Pathway: TGF-beta signaling pathway - Procambarus clarkii (red swamp crayfish)
KEGG pathway pcla04350
Organism: Procambarus clarkii (red swamp crayfish) (Eukaryotes > Animals > other Arthropods > Crustaceans)
Class: Environmental Information Processing > Signal transduction

The transforming growth factor-beta (TGF-beta) family members, which include TGF-betas, activins and bone morphogenetic proteins (BMPs), are structurally related secreted cytokines found in species ranging from worms and insects to mammals. A wide spectrum of cellular functions such as proliferation, apoptosis, differentiation and migration are regulated by TGF-beta family members. TGF-beta family member binds to the Type II receptor and recruits Type I, whereby Type II receptor phosphorylates and activates Type I. The Type I receptor, in turn, phosphorylates receptor-activated Smads ( R-Smads: Smad1, Smad2, Smad3, Smad5, and Smad8). Once phosphorylated, R-Smads associate with the co-mediator Smad, Smad4, and the heteromeric complex then translocates into the nucleus. In the nucleus, Smad complexes activate specific genes through cooperative interactions with other DNA-binding and coactivator (or co-repressor) proteins.

[Interactions and regulation (reference wiring, genes placed by orthology)]
123747204 [BMP2] activates tkv/sax.
tkv/sax activates Mad by phosphorylation.
tkv/sax binds 123773723 [BMPR2]/123746710 [ACVR2A].
123768566 [INHBB] activates tkv/sax.
123775193 [RGMA] binds tkv/sax.
Mad activates Med.
123767621 [NBL1] inhibits 123747204 [BMP2]/123774694 [BMP7].
123747204 [BMP2]/123774694 [BMP7] activates 123773723 [BMPR2].
sog inhibits 123747204 [BMP2]/123774694 [BMP7].
123764083 [BAMBI] inhibits tkv/sax.
rl inhibits Mad and 138359880 [SMAD3].
138359880 [SMAD3] activates Med.
123756389 [TMEM53]/123759823 [TMEM53] inhibits Mad.
MAN1 inhibits Mad and 138359880 [SMAD3].
123764083 [BAMBI] inhibits babo.
babo activates 138359880 [SMAD3] by phosphorylation.
Dad inhibits 138359880 [SMAD3] and Mad.
Dad binds Smurf.
Smurf inhibits babo.
Sara dissociates from 138359880 [SMAD3].
The complex of Med + 138359880 [SMAD3] activates the complex of Dp + 123745552 [E2F4_5] + Rbf.
The complex of 123768217 [SKP1] + Cul1 + Roc1a inhibits 138359880 [SMAD3].
The complex of 123758464 [NCOR1] + HDAC1 + Sin3A inhibits Med.
123760280 [TGIF1] inhibits 138359880 [SMAD3].
Fs inhibits 123768566 [INHBB].
123768566 [INHBB] activates 123746710 [ACVR2A].
123764083 [BAMBI] inhibits sax.
sax activates 138359880 [SMAD3] by phosphorylation.
Rho1/123761674 [RHOA] activates 123763086 [ROCK1].
mts group (mts, 123764819 [PPP2R1], Pp2A-29B, 123754060 [PPP2C]) activates 123757510 [RPS6KB] by dephosphorylation.

[Genes]
123768217: S-phase kinase-associated protein 1 [K03094]
Cul1 (123774063): cullin 1 [K03347]
123764819: serine/threonine-protein phosphatase 2A 65 kDa regulatory subunit A alpha isoform-like [K03456]
Pp2A-29B (123765033): serine/threonine-protein phosphatase 2A 65 kDa regulatory subunit A alpha isoform-like isoform X1 [K03456]
Roc1a (123756750): E3 ubiquitin-protein ligase RBX1 [K03868; EC 2.3.2.32]
rl (123763922): mitogen-activated protein kinase 1-like [K04371; EC 2.7.11.24]
mts (123747359): serine/threonine-protein phosphatase 2A catalytic subunit beta isoform [K04382; EC 3.1.3.16]
123754060: serine/threonine-protein phosphatase 2A catalytic subunit beta isoform-like [K04382; EC 3.1.3.16]
123768704: E1A/CREB-binding protein [K04498; EC 2.3.1.48]
nej (123772140): E1A/CREB-binding protein [K04498; EC 2.3.1.48]
Med (123758267): mothers against decapentaplegic homolog 4 [K04501]
Rho1 (123760862): ras-like GTP-binding protein Rho1 isoform X2 [K04513]
123761674: ras-like GTP-binding protein Rho1 [K04513]
123763086: rho-associated protein kinase 2-like isoform X1 [K04514; EC 2.7.11.39]
123758464: uncharacterized protein LOC123758464 isoform X1 [K04650]
sog (123768460): chordin [K04657]
Fs (123769195): follistatin isoform X1 [K04661]
123746710: activin receptor type-2A-like isoform X1 [K04670; EC 2.7.11.30]
123773723: uncharacterized protein LOC123773723 [K04671; EC 2.7.11.30]
babo (123760645): TGF-beta receptor type-1-like isoform X1 [K04674; EC 2.7.11.30]
sax (123752278): activin receptor type-1-like [K04675; EC 2.7.11.30]
Mad (123770010): mothers against decapentaplegic homolog 1 [K04676]
Dad (123756816): mothers against decapentaplegic homolog 6 [K04677]
Smurf (123760376): E3 ubiquitin-protein ligase SMURF2 isoform X1 [K04678; EC 2.3.2.26]
Sara (123746784): uncharacterized protein LOC123746784 [K04679]
Rbf (123745857): retinoblastoma-like protein 1 [K04681]
123745552: transcription factor E2F4/5 [K04682]
Dp (123760400): transcription factor Dp-1 [K04683]
123757510: ribosomal protein S6 kinase beta-1-like [K04688; EC 2.7.11.1]
HDAC1 (123747972): histone deacetylase 1/2 [K06067; EC 3.5.1.98]
123764083: uncharacterized protein [K10162]
Sin3A (123764353): paired amphipathic helix protein Sin3a [K11644]
tkv (123760134): bone morphogenetic protein receptor type-1B-like isoform X1 [K13578; EC 2.7.11.30]
123774694: bone morphogenetic protein 7 [K16621]
123760280: homeobox protein TGIF1 [K19383]
MAN1 (123771121): inner nuclear membrane protein Man1 [K19410]
123767621: neuroblastoma suppressor of tumorigenicity 1 [K19558]
123747204: bone morphogenetic protein 8A isoform X1 [K21283]
123768566: inhibin beta B chain [K22687]
123775193: repulsive guidance molecule A [K23096]
123749220: uncharacterized protein LOC123749220 isoform X1 [K23377]
123759970: thrombospondin type-1 domain-containing protein 4-like isoform X1 [K23377]
123768758: ADAMTS-like protein 4 [K23377]
138359880: mothers against decapentaplegic homolog 3 [K23605]
123756389: LOW QUALITY PROTEIN: transmembrane protein 53 [K28359]
123759823: uncharacterized protein [K28359]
────
[Task details]: Whenever a line of the entries contains the string "homolog", copy that line.

[Result]:
Med (123758267): mothers against decapentaplegic homolog 4 [K04501]
Mad (123770010): mothers against decapentaplegic homolog 1 [K04676]
Dad (123756816): mothers against decapentaplegic homolog 6 [K04677]
138359880: mothers against decapentaplegic homolog 3 [K23605]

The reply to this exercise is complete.